Detrás del abuelo había un hombre de rostro rubicundo con una mata de cabello pelirrojo arremolinado sobresaliendo debajo de su gorra de béisbol, con un logo de Maytag. Tenía puesto un abrigo escocés rojo y negro, pero no llevaba camisa debajo. Se puso a anunciar una y otra vez que era nuestro tío Stanley, y no dejó de abrazarme y de besarme, como si yo fuera alguien a quien realmente le tenía un enorme cariño y hubiera visto por última vez hacía siglos. Podía percibir el olor a whisky en el aliento, y cuando hablaba, se le veían los pliegues rosados de sus encías desdentadas.
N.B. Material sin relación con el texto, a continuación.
Organism: Bos taurus
Category: Metabolic

Description
A triglyceride (TG, triacylglycerol, TAG, or triacylglyceride) is an ester derived from glycerol and three fatty acids. Triglycerides are the main constituents of body fat in humans and other animals, as well as vegetable fat. They are also present in the blood to enable the bidirectional transference of adipose fat and blood glucose from the liver, and are a major component of human skin oils (Wikipedia). De novo biosynthesis of triglycerides is also known as the phosphatidic acid pathway, and it is mainly associated with the liver and adipose tissue. All membrane-localized enzymes are coloured dark green in the image. First, dihydroxyacetone phosphate (or glycerone phosphate) from glycolysis is used by the cytosolic enzyme glycerol-3-phosphate dehydrogenase [NAD(+)] to synthesize sn-glycerol 3-phosphate. Second, the mitochondrial outer membrane enzyme glycerol-3-phosphate acyltransferase esterifies an acyl-group to the sn-1 position of sn-glycerol 3-phosphate to form 1-acyl-sn-glycerol 3-phosphate (lysophosphatidic acid or LPA). The next three steps are localized to the endoplasmic reticulum membrane. The enzyme 1-acyl-sn-glycerol-3-phosphate acyltransferase converts LPA into phosphatidic acid (1,2-diacyl-sn-glycerol 3-phosphate) by esterifying an acyl-group to the sn-2 position of the glycerol backbone. Next, magnesium-dependent phosphatidate phosphatase catalyzes the conversion of phosphatidic acid into diacylglycerol. Last, the enzyme diacylglycerol O-acyltransferase synthesizes triacylglycerol from diacylglycerol and a fatty acyl-CoA.

Proteins
Glycerol-3-phosphate dehydrogenase [NAD(+)], cytoplasmic (GPD1, Q5EA88); Dihydroxyacetone phosphate acyltransferase (GNPAT, A4IF87); Lipin 1 (LPIN1, E1BPE8); Diacylglycerol O-acyltransferase 1 (DGAT1, Q8MK44); 1-acyl-sn-glycerol-3-phosphate acyltransferase alpha (AGPAT1, Q95JH2)

Metabolites
Adrenoyl-CoA; Coenzyme A; DG(16:1(9Z)/18:1(9Z)/0:0); Dihydroxyacetone phosphate; Glycerol 3-phosphate; Hydrogen Ion; LPA(16:1(9Z)/0:0); NAD; NADH; Oleoyl-CoA; PA(16:1(9Z)/18:1(9Z)); Palmitoleyl-CoA; Phosphate; TG(16:1(9Z)/18:1(9Z)/22:4(7Z,10Z,13Z,16Z)); Water

Reactions
1. NADH + Dihydroxyacetone phosphate + Hydrogen Ion => NAD + Glycerol 3-phosphate; catalyst: Glycerol-3-phosphate dehydrogenase [NAD(+)], cytoplasmic (GPD1)
2. Palmitoleyl-CoA + Glycerol 3-phosphate => Coenzyme A + LPA(16:1(9Z)/0:0); catalyst: Dihydroxyacetone phosphate acyltransferase (GNPAT)
3. Transport: LPA(16:1(9Z)/0:0) [Mitochondrial Outer Membrane] => LPA(16:1(9Z)/0:0) [Endoplasmic Reticulum Membrane]
4. LPA(16:1(9Z)/0:0) + Oleoyl-CoA => Coenzyme A + PA(16:1(9Z)/18:1(9Z)); catalyst: 1-acyl-sn-glycerol-3-phosphate acyltransferase alpha (AGPAT1)
5. PA(16:1(9Z)/18:1(9Z)) + Water => DG(16:1(9Z)/18:1(9Z)/0:0) + Phosphate; catalyst: Lipin 1 (LPIN1)
6. DG(16:1(9Z)/18:1(9Z)/0:0) + Adrenoyl-CoA => Coenzyme A + TG(16:1(9Z)/18:1(9Z)/22:4(7Z,10Z,13Z,16Z)); catalyst: Diacylglycerol O-acyltransferase 1 (DGAT1)

Linked pathways
Glycolysis via Dihydroxyacetone phosphate

Pathway: De Novo Triacylglycerol Biosynthesis TG(16:1(9Z)/18:1(9Z)/22:4(7Z,10Z,13Z,16Z)) (SMP0074310, PW075326)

Miré a Erma, a Stanley y al abuelo, buscando algún rasgo que me recordara a papá, pero no encontré ninguno. Tal vez se trataba de una de las inocentadas de papá, pensé. Era capaz de haberse puesto de acuerdo con la gente más ridícula del pueblo para que se hicieran pasar por su familia. En unos minutos empezaría a reírse y nos diría dónde vivían sus verdaderos padres, e iríamos allí y nos daría la bienvenida una mujer perfumada y sonriente que nos daría para comer unos cuencos humeantes de gachas de trigo. Miré a papá. No sonreía. Se limitaba a rascarse el cuello, como si le hubiera salido un sarpullido.

• • •

Seguimos a Erma, a Stanley y al abuelo al interior de la casa. Dentro hacía frío. El aire olía a moho, a cigarrillos y a ropa sucia. Nos apiñamos alrededor de una estufa barriguda de hierro fundido, alimentada con carbón, y estiramos las manos hacia ella para calentarlas. Erma sacó una botella de whisky del bolsillo de su sencillo vestido, y papá pareció alegrarse por primera vez desde que habíamos salido de Phoenix.
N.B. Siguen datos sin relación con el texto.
KB1 (AGStecher/OMM12-Resource): L-methionine biosynthesis I
Organism: Enterococcus faecalis
18 reactions and 2 genes.

1. L-Cystine L-Cysteine-lyase (deaminating) (rxn01735_c0), EC 4.4.1.1, 4.2.1.15
   H2O + L-Cystine <=> Pyruvate + NH3 + Thiocysteine  (cytosol)
   Genes: QQR12972_1 or QQR13350_1

2. O-Acetylhomoserine succinate-lyase (adding cysteine) (rxn03382_c0), EC 2.5.1.48
   Selenocysteine + O-Acetylhomoserine <=> H+ + Acetate + Selenocystathionine  (cytosol)
   Genes: QQR12972_1

3. O-Acetyl-L-homoserine succinate-lyase (adding cysteine) (rxn02302_c0), EC 2.5.1.48
   O-Acetyl-L-homoserine + L-Cysteine <=> H+ + Acetate + Cystathionine  (cytosol)
   Genes: QQR12972_1

4. Cystathionine L-homocysteine-lyase (deaminating) (rxn00950_c0), EC 4.4.1.13, 4.4.1.6, 4.4.1.8
   H2O + Cystathionine => Pyruvate + NH3 + Homocysteine  (cytosol)
   Genes: QQR12972_1 or QQR13350_1

5. 5-Methyltetrahydropteroyltri-L-glutamate:L-homocysteine S-methyltransferase (rxn03052_c0), EC 2.1.1.14
   Homocysteine + 5-Methyltetrahydropteroyltri-L-glutamate => L-Methionine + Tetrahydropteroyltri-L-glutamate  (cytosol)

6. 5-methyltetrahydropteroyltri-L-glutamate:L-selenohomocysteine Se-methyltransferase (rxn16206_c0), EC 2.1.1.14
   5-Methyltetrahydropteroyltri-L-glutamate + Selenohomocysteine <=> Tetrahydropteroyltri-L-glutamate + Selenomethionine  (cytosol)

7. O4-succinyl-L-homoserine:hydrogen sulfide S-(3-amino-3-carboxypropyl)transferase (rxn05957_c0), EC 2.5.1.48
   H2S + O-Succinyl-L-homoserine <=> Succinate + Homocysteine  (cytosol)
   Genes: QQR12972_1

8. O-Succinyl-L-homoserine succinate-lyase (adding cysteine) (rxn01816_c0), EC 2.5.1.48
   H+ + Succinate + Cystathionine <=> L-Cysteine + O-Succinyl-L-homoserine  (cytosol)
   Genes: QQR12972_1

9. L-Cysteine hydrogen-sulfide-lyase (deaminating; pyruvate-forming) (rxn00566_c0), EC 4.4.1.1, 4.2.1.15
   H2O + L-Cysteine => H+ + Pyruvate + NH3 + H2S  (cytosol)
   Genes: QQR12972_1 or QQR13350_1

10. O-Succinyl-L-homoserine succinate-lyase (adding cysteine) (rxn15395_c0), EC 2.5.1.48
   L-Cysteine + O-Succinyl-L-homoserine <=> H+ + Succinate + (2R)-2-azaniumyl-4-{[(2R)-2-azaniumyl-2-carboxylatoethyl]sulfanyl}butanoate  (cytosol)
   Genes: QQR12972_1

11. O4-succinyl-L-homoserine:L-selenocysteine Se-(3-amino-3-carboxypropyl)transferase (rxn03383_c0), EC 2.5.1.48
   Selenocysteine + O-Succinylhomoserine <=> H+ + Succinate + Selenocystathionine  (cytosol)
   Genes: QQR12972_1

12. Selenocystathionine L-homocysteine-lyase (deaminating) (rxn03379_c0), EC 4.4.1.13, 4.4.1.6, 4.4.1.8
   H2O + Selenocystathionine => Pyruvate + NH3 + Selenohomocysteine  (cytosol)
   Genes: QQR12972_1 or QQR13350_1

13. O-phosphorylhomoserine:selenocysteine Se-(3-amino-3-carboxypropyl)transferase (rxn06820_c0), EC 2.5.1.48
   Selenocysteine + O-Phosphorylhomoserine <=> Phosphate + H+ + Selenocystathionine  (cytosol)
   Genes: QQR12972_1

14. L-cystathionine L-homocysteine-lyase (deaminating; pyruvate-forming) (rxn15166_c0), EC 4.4.1.13, 4.4.1.6, 4.4.1.8
   H2O + (2R)-2-azaniumyl-4-{[(2R)-2-azaniumyl-2-carboxylatoethyl]sulfanyl}butanoate => Pyruvate + NH3 + Homocysteine  (cytosol)
   Genes: QQR12972_1 or QQR13350_1

15. O-succinylhomoserine lyase (methanethiol) (rxn09948_c0), EC 2.5.1.48
   MTTL + O-Succinyl-L-homoserine => H+ + L-Methionine + Succinate  (cytosol)
   Genes: QQR12972_1

16. S-Alkyl-L-cysteine alkylthiol-lyase (deaminating) (rxn06282_c0), EC 4.4.1.13, 4.4.1.6, 4.4.1.8
   H2O + H+ + S-Alkyl-L-cysteine => Pyruvate + NH3 + Alkyl thiol  (cytosol)
   Genes: QQR12972_1 or QQR13350_1

17. RS-CH2-CH(NH3+)COO- thiol-lyase (deaminating) (rxn06404_c0), EC 4.4.1.13, 4.4.1.6, 4.4.1.8
   H2O + H+ + S-Aryl-L-cysteine => Pyruvate + NH3 + RSH  (cytosol)
   Genes: QQR12972_1 or QQR13350_1

18. O-phosphorylhomoserine:selenocysteine Se-(3-amino-3-carboxypropyl)transferase (rxn15500_c0), EC 2.5.1.48
   O-Phospho-L-homoserine + Selenocysteine => Phosphate + Selenocystathionine  (cytosol)
   Genes: QQR12972_1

Erma nos llevó a la cocina, donde preparaba la cena. Del techo colgaba una bombilla, reflejando una luz fría sobre las paredes amarillentas, bañadas por una fina capa de grasa. Erma levantó con un hierro curvado una arandela de la vieja cocina de carbón, y con la otra mano agarró un atizador apoyado contra la pared para remover las brasas calientes y anaranjadas de su interior. Revolvió una cacerola llena de estofado de guisantes verdes con tocino y le echó un gran puñado de sal. Luego puso una bandeja de galletas Pillsbury en la mesa de la cocina y, agarrando el cucharón, nos sirvió un plato de guisantes a cada uno de los niños.

Los guisantes estaban tan recocidos que cuando intenté pincharlos con el tenedor se deshacían, y tan salados que apenas podía tragármelos. Me tapé la nariz apretándomela con los dedos. Era la forma que me enseñó mamá para tragar las cosas un poco podridas. Erma me vio y me apartó la mano de un bofetón.

—A caballo regalado no se le mira el diente —dijo.

En el piso superior había tres habitaciones, dijo Erma, pero hacía unos diez años que nadie subía allí, porque los listones del suelo estaban carcomidos. El tío Stanley se ofreció a dejarnos su habitación del sótano y dormir él en un catre en el vestíbulo mientras nos quedáramos allí.

—Sólo estaremos unos días —aseguró papá—, hasta que encontremos un sitio propio.

Después de la cena, bajamos con mamá al sótano. Se trataba de una gran habitación fría y húmeda, de paredes con bloques de cemento y suelo de linóleo verde. Había otra estufa de carbón, una cama, un sofá-cama, en el que podían dormir mamá y papá, y una cómoda pintada del rojo de los coches de bomberos. En ella había cientos de cómics sobados, con las esquinas dobladas —
La pequeña Lulú, Richie Rich, Beetle Bailey, Archie y Jughead
—, que el tío Stanley había acumulado durante años. Debajo de la cómoda había botellas de licor destilado ¿legalmente.

Nos subimos a la cama de Stanley. Para no estar muy apretados, Lori y yo nos acostamos con la cabeza en un extremo y Maureen y Brian en el otro. Yo tenía los pies de Brian en mi rostro, así que le agarré por los tobillos y empecé a morderle el dedo gordo. Él se reía, me daba patadas y también empezó a mordisquear mis dedos como represalia, y eso me hizo reír a mí. Oímos un fuerte retumbar en la parte de arriba.

—¿Qué es eso? —preguntó Lori.

—Tal vez las cucarachas de aquí sean más grandes que las de Phoenix —aventuró Brian. Todos nos reímos y oímos otra vez el mismo retumbar. Mamá fue a investigar, y luego bajó y nos explicó que Erma golpeaba el suelo con el mango de una escoba para que dejáramos de hacer ruido.

—Me ha pedido que vosotros, niños, no os riáis mientras estéis en su casa —dijo mamá—. Eso la pone de los nervios.

—No creo que le gustemos demasiado a Erma deduje yo.

—Es sólo una mujer vieja que ha tenido una vida dura —repuso mamá.

—Son todos un poco raros —señaló Lori. —Nos adaptaremos —dijo mamá.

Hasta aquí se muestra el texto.